Elle acheva l’aménagement du nouveau logement et occupa une grande partie de son temps à coudre pour elle et les enfants, à repriser les habits tachés d’huile d’Ovila, regrettant souvent de ne plus trouver de sciure de bois dans le fond de ses poches, à préparer des travaux spéciaux pour Rose, à faire taire les enfants pendant le sommeil de leur père. Heureusement, Clément avait joint le rang des écoliers. Elle écrivit à Berthe à quelques reprises mais ne recevant jamais de réponse, elle abandonna sa correspondance, comme Berthe l’avait laissée tomber, elle. Jamais de sa vie la solitude ne lui avait pesé aussi lourd. Elle n’avait plus vu Antoinette, qui s’était fait une vie active à Montréal et n’était jamais plus appelée à suivre Henri en Maurieie, Henri n’y venant plus. Ses parents étaient tous les deux morts. Sortant peu de la maison, elle n’avait pas réussi à se faire d’amies à Shawinigan. Elle n’avait jamais même vu Philomène.

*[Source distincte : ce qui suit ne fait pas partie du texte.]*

L-methionine biosynthesis via de novo pathway in Nitrosomonas cryotolerans ATCC 49181

Class: Amino-acid biosynthesis. Proteins placed by automatic annotation (unreviewed entries).

Sub-pathway: L-homoserine from L-aspartate
Step 1 of 3: aspartate kinase (EC 2.7.2.4). Genes: SAMN02743940_1757 (A0A1N6IET0)
  L-aspartate + ATP = 4-phospho-L-aspartate + ADP [RHEA:23776]
Step 2 of 3: aspartate-semialdehyde dehydrogenase (EC 1.2.1.11). Genes: asd (SAMN02743940_1771, A0A1N6IFH7)
  L-aspartate 4-semialdehyde + phosphate + NADP(+) = 4-phospho-L-aspartate + NADPH + H(+) [RHEA:24284]

Sub-pathway: O-succinyl-L-homoserine from L-homoserine
Step 1 of 1: homoserine O-succinyltransferase (EC 2.3.1.46). Genes: metXS (SAMN02743940_2504, A0A1N6JD33)
  L-homoserine + succinyl-CoA = O-succinyl-L-homoserine + CoA [RHEA:22008]

Sub-pathway: L-homocysteine from O-succinyl-L-homoserine
Step 1 of 1. Genes: metZ (SAMN02743940_1782, A0A1N6IG04)
  O-succinyl-L-homoserine + hydrogen sulfide = L-homocysteine + succinate [RHEA:27826]

Sub-pathway: L-methionine from L-homocysteine (MetE route)
Step 1 of 1: 5-methyltetrahydropteroyltriglutamate--homocysteine S-methyltransferase (EC 2.1.1.14). Genes: metE (SAMN02743940_2038, A0A1N6ISK2)
  5-methyltetrahydropteroyltri-L-glutamate + L-homocysteine = tetrahydropteroyltri-L-glutamate + L-methionine [RHEA:21196]

Sub-pathway: L-methionine from L-homocysteine (MetH route)
Step 1 of 1: methionine synthase (EC 2.1.1.13). Genes: SAMN02743940_1692 (A0A1N6IBF3)
  (6S)-5-methyl-5,6,7,8-tetrahydrofolate + L-homocysteine = (6S)-5,6,7,8-tetrahydrofolate + L-methionine [RHEA:11172]

Not placed at a step:
Other members. Genes: SAMN02743940_2360 (A0A1N6J759)
Carbohydrate-active enzymes of one genome, by CAZy family (locus or protein name [GenBank protein]).
Glycoside Hydrolases (GH) in 224 proteins; GlycosylTransferases (GT) in 99 proteins; Polysaccharide Lyases (PL) in 3 proteins; Carbohydrate Esterases (CE) in 12 proteins; Auxiliary Activitys (AA) in 37 proteins; Carbohydrate-Binding Modules (CBM) in 53 proteins

GH1
  V2A60_006400 [XWW98400.1]
GH2
  V2A60_000612 [XWW92687.1]
  V2A60_005355 [XWW97373.1]
  V2A60_007270 [XWW99261.1]
  V2A60_004480 [XWW96505.1]
  V2A60_006090 [XWW98094.1]
  V2A60_006741 [XWW98739.1]
  V2A60_002919 [XWW94969.1]
  V2A60_003234 [XWW95279.1]
GH3
  V2A60_003811 [XWW95843.1]
  V2A60_006236 [XWW98239.1]
  V2A60_002925 [XWW94975.1]
  V2A60_006725 [XWW98723.1]
  V2A60_001222 [XWW93290.1]
  V2A60_000397 (fragment) [XWW92474.1]
  V2A60_005505 [XWW97521.1]
  V2A60_003363 [XWW95405.1]
  V2A60_002463 [XWW94520.1]
  V2A60_005950 [XWW97954.1]
  V2A60_008792 [XWX00771.1]
  V2A60_008353 [XWX00333.1]
  V2A60_002013 [XWW94071.1]
GH5
  V2A60_006736 [XWW98734.1]
  V2A60_007283 [XWW99274.1]
  V2A60_000278 [XWW92355.1]
  V2A60_002042 [XWW94100.1]
  V2A60_007337 [XWW99328.1]
  V2A60_001208 [XWW93276.1]
  V2A60_006630 [XWW98630.1]
  V2A60_000177 [XWW92254.1]
GH12
  V2A60_007669 [XWW99658.1]
GH13
  V2A60_001031 [XWW93102.1]
  V2A60_009468 [XWX01440.1]
  V2A60_006688 [XWW98686.1]
  V2A60_002281 [XWW94338.1]
GH13+GH133
  V2A60_010419 [XWX02382.1]
GH15
  V2A60_000861 [XWW92933.1]
GH15+CBM20
  V2A60_008881 [XWX00858.1]
GH16
  V2A60_007266 [XWW99257.1]
  V2A60_001730 [XWW93793.1]
  V2A60_004573 [XWW96596.1]
  V2A60_003085 [XWW95134.1]
  V2A60_001347 [XWW93414.1]
  V2A60_007388 [XWW99379.1]
  V2A60_006842 [XWW98839.1]
  V2A60_002484 [XWW94541.1]
  V2A60_004516 [XWW96541.1]
  V2A60_000699 [XWW92772.1]
  V2A60_006231 [XWW98234.1]
  V2A60_002905 [XWW94955.1]
  V2A60_000276 [XWW92353.1]
  V2A60_005109 [XWW97128.1]
  V2A60_010440 [XWX02403.1]
  V2A60_002111 [XWW94169.1]
  V2A60_008126 [XWX00109.1]
  V2A60_007008 (fragment) [XWW99003.1]
  V2A60_005126 [XWW97145.1]
  V2A60_002850 [XWW94901.1]
  V2A60_002601 [XWW94656.1]
GH17
  V2A60_002488 [XWW94545.1]
  V2A60_003464 [XWW95504.1]
  V2A60_009536 (fragment) [XWX01508.1]
  V2A60_007909 [XWW99895.1]
  V2A60_009445 [XWX01417.1]
  V2A60_001049 [XWW93120.1]
GH18
  V2A60_008998 [XWX00973.1]
  V2A60_003795 (fragment) [XWW95827.1]
  V2A60_007767 [XWW99755.1]
  V2A60_000003 (fragment) [XWW92081.1]
  V2A60_006932 [XWW98928.1]
  V2A60_000780 [XWW92853.1]
  V2A60_008682 [XWX00661.1]
  V2A60_008647 [XWX00626.1]
  V2A60_005966 [XWW97970.1]
  V2A60_001850 [XWW93911.1]
  V2A60_000850 (fragment) [XWW92923.1]
  V2A60_004348 [XWW96374.1]
  V2A60_009011 [XWX00986.1]
  V2A60_000378 (fragment) [XWW92455.1]
  V2A60_010357 [XWX02320.1]
  V2A60_000315 [XWW92392.1]
  V2A60_010126 [XWX02094.1]
  V2A60_002346 [XWW94403.1]
  V2A60_004349 [XWW96375.1]
  V2A60_009269 [XWX01243.1]
  V2A60_001735 [XWW93798.1]
  V2A60_002189 [XWW94246.1]
  V2A60_003740 [XWW95773.1]
GH18+CBM1
  V2A60_006908 [XWW98904.1]
GH20
  V2A60_010450 [XWX02413.1]
  V2A60_009368 (fragment) [XWX01341.1]
  V2A60_008158 [XWX00140.1]
  V2A60_004208 [XWW96235.1]
  V2A60_009567 [XWX01539.1]
  V2A60_008610 [XWX00589.1]
  V2A60_009447 [XWX01419.1]
  V2A60_008467 [XWX00447.1]
GH23
  V2A60_007360 [XWW99351.1]
GH25
  V2A60_004172 [XWW96199.1]
  V2A60_003278 [XWW95320.1]
GH27
  V2A60_010282 [XWX02247.1]
GH27+CBM13
  V2A60_004135 [XWW96163.1]
GH28
  V2A60_009795 (fragment) [XWX01766.1]
GH29
  V2A60_006130 [XWW98133.1]
  V2A60_009441 [XWX01413.1]
GH31
  V2A60_001233 [XWW93301.1]
  V2A60_000614 [XWW92689.1]
  V2A60_010428 [XWX02391.1]
  V2A60_000772 [XWW92845.1]
  V2A60_001451 [XWW93518.1]
GH32
  V2A60_003710 [XWW95743.1]
GH35
  V2A60_002278 [XWW94335.1]
  V2A60_010179 [XWX02147.1]
  V2A60_007840 [XWW99827.1]
GH36
  V2A60_007652 [XWW99641.1]
L-tyrosine biosynthesis II in Chlorella ohadii
Subsystem of Chlorella Ohadii GEM (fayazsoleymani/c_ohadii_GEM), a genome-scale metabolic model of Chlorella ohadii. It holds 4 reactions and 5 genes.
The model file names no subsystems; reactions are grouped by the subsystem or pathway that their identifiers have in BiGG, VMH, KEGG or MetaCyc.

1. chorismate mutase
   chorismate → prephenate  (chloroplast)
   Genes: KAI7844967.1 or KAI7844968.1

2. chorismate mutase_cytoplasm
   chorismate → prephenate  (cytoplasm)
   Genes: KAI7839998.1

3. prephenate aminotransferase, EC 2.6.1.79
   L-glutamate + prephenate → 2-oxoglutarate + L-arogenate  (cytoplasm)
   Genes: KAI7836238.1

4. arogenate dehydrogenase, EC 1.3.1.78
   L-arogenate [cytoplasm] + NADP+ [cytoplasm] + 4.74386e-05 prot_KAI7842087.1 [0] → CO2 [cytoplasm] + NADPH [cytoplasm] + L-tyrosine [cytoplasm]
   Genes: KAI7837343.1

Genes: KAI7844967.1, KAI7844968.1, KAI7837343.1, KAI7839998.1, KAI7836238.1
Protein modification > glycosylation > O-linked glycosylation > hydroxyproline O-linked glycosylation
Glycine max, MapMan bin assignment (PLAZA 5.0)

Identifier: 18.1.2.1
Parent terms: is a Protein modification > glycosylation > O-linked glycosylation
Child terms with annotated genes: Protein modification > glycosylation > O-linked glycosylation > hydroxyproline O-linked glycosylation > hydroxyproline-O-arabinosyltransferase (HPAT) (8); Protein modification > glycosylation > O-linked glycosylation > hydroxyproline O-linked glycosylation > hydroxyproline-O-galactosyltransferase (HPGT) (5); Protein modification > glycosylation > O-linked glycosylation > hydroxyproline O-linked glycosylation > arabinosyltransferase (XEG113) (4); Protein modification > glycosylation > O-linked glycosylation > hydroxyproline O-linked glycosylation > arabinosyltransferase (RRA) (4); Protein modification > glycosylation > O-linked glycosylation > hydroxyproline O-linked glycosylation > hydroxyproline-O-galactosyltransferase (GALT) (12)

Protein modification > glycosylation > O-linked glycosylation > hydroxyproline O-linked glycosylation > hydroxyproline-O-arabinosyltransferase (HPAT) (8):
- LOC100779442 (hydroxyproline O-arabinosyltransferase PLENTY)
- LOC100783788 (uncharacterized LOC100783788)
- LOC100786003 (hydroxyproline O-arabinosyltransferase PLENTY)
- LOC100787652 (hydroxyproline O-arabinosyltransferase RDN2)
- LOC100805374 (hydroxyproline O-arabinosyltransferase PLENTY)
- LOC100812050 (uncharacterized LOC100812050)
- LOC100813136 (hydroxyproline O-arabinosyltransferase 1)
- LOC100820233 (uncharacterized LOC100820233)

Protein modification > glycosylation > O-linked glycosylation > hydroxyproline O-linked glycosylation > hydroxyproline-O-galactosyltransferase (HPGT) (5):
- LOC100777367 (hydroxyproline O-galactosyltransferase HPGT2)
- LOC100779561 (hydroxyproline O-galactosyltransferase HPGT1)
- LOC100802753 (hydroxyproline O-galactosyltransferase HPGT1)
- LOC100807753 (hydroxyproline O-galactosyltransferase HPGT1)
- LOC100816327 (hydroxyproline O-galactosyltransferase HPGT2)

Protein modification > glycosylation > O-linked glycosylation > hydroxyproline O-linked glycosylation > arabinosyltransferase (XEG113) (4):
LOC100776463 LOC100780346 LOC100789338 LOC100819032

Protein modification > glycosylation > O-linked glycosylation > hydroxyproline O-linked glycosylation > arabinosyltransferase (RRA) (4):
Glyma.17G249200, LOC100802215, LOC100804189, LOC100804935

Protein modification > glycosylation > O-linked glycosylation > hydroxyproline O-linked glycosylation > hydroxyproline-O-galactosyltransferase (GALT) (12):
LOC100788539, LOC100789365, LOC100790430, LOC100795908, LOC100798450, LOC100798571, LOC100800292, LOC100803219, LOC100807629, LOC100814480, LOC100816777, LOC100818349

Ovila avait changé. Dès que l’euphorie du retour de sa famille fut tombée comme de la poussière derrière une calèche, il avait repris vaillamment son rythme de travail, quittant la maison sitôt sa dernière bouchée de souper avalée, ne revenant que le lendemain matin, après le départ des enfants pour l’école. Emilie prit l’habitude de dormir en tenant un oreiller dans ses bras. Si, par chance, Ovila avait une vraie journée de congé, il la dormait, toujours fourbu. Emilie, profitant parfois du fait que les grands jouaient dehors et que les deux petites se reposaient, venait s’étendre à côté de lui, simplement pour le sentir, pour lui passer un doigt sur les sourcils, l’entendre respirer et lui chuchoter à l’oreille qu’elle l’aimait. Si son mal de lui se faisait aigu, elle lui passait les doigts sur la braguette, mais le plus souvent, il se retournait vivement, comme si une mouche l’avait chatouillé.
34.
Émilie se consolait comme elle le pouvait. Par le travail d’Ovila, par le succès des enfants. Elle refusait de penser à l’époque où elle avait connu des raisons d’être fière d’elle- même. Ce temps était révolu et elle avait choisi d’aimer. Mais cet amour, s’il la comblait presque en totalité, la laissait sur un appétit d’apprendre que l’incessante lecture de journaux et de livres ne réussissait pas à satisfaire.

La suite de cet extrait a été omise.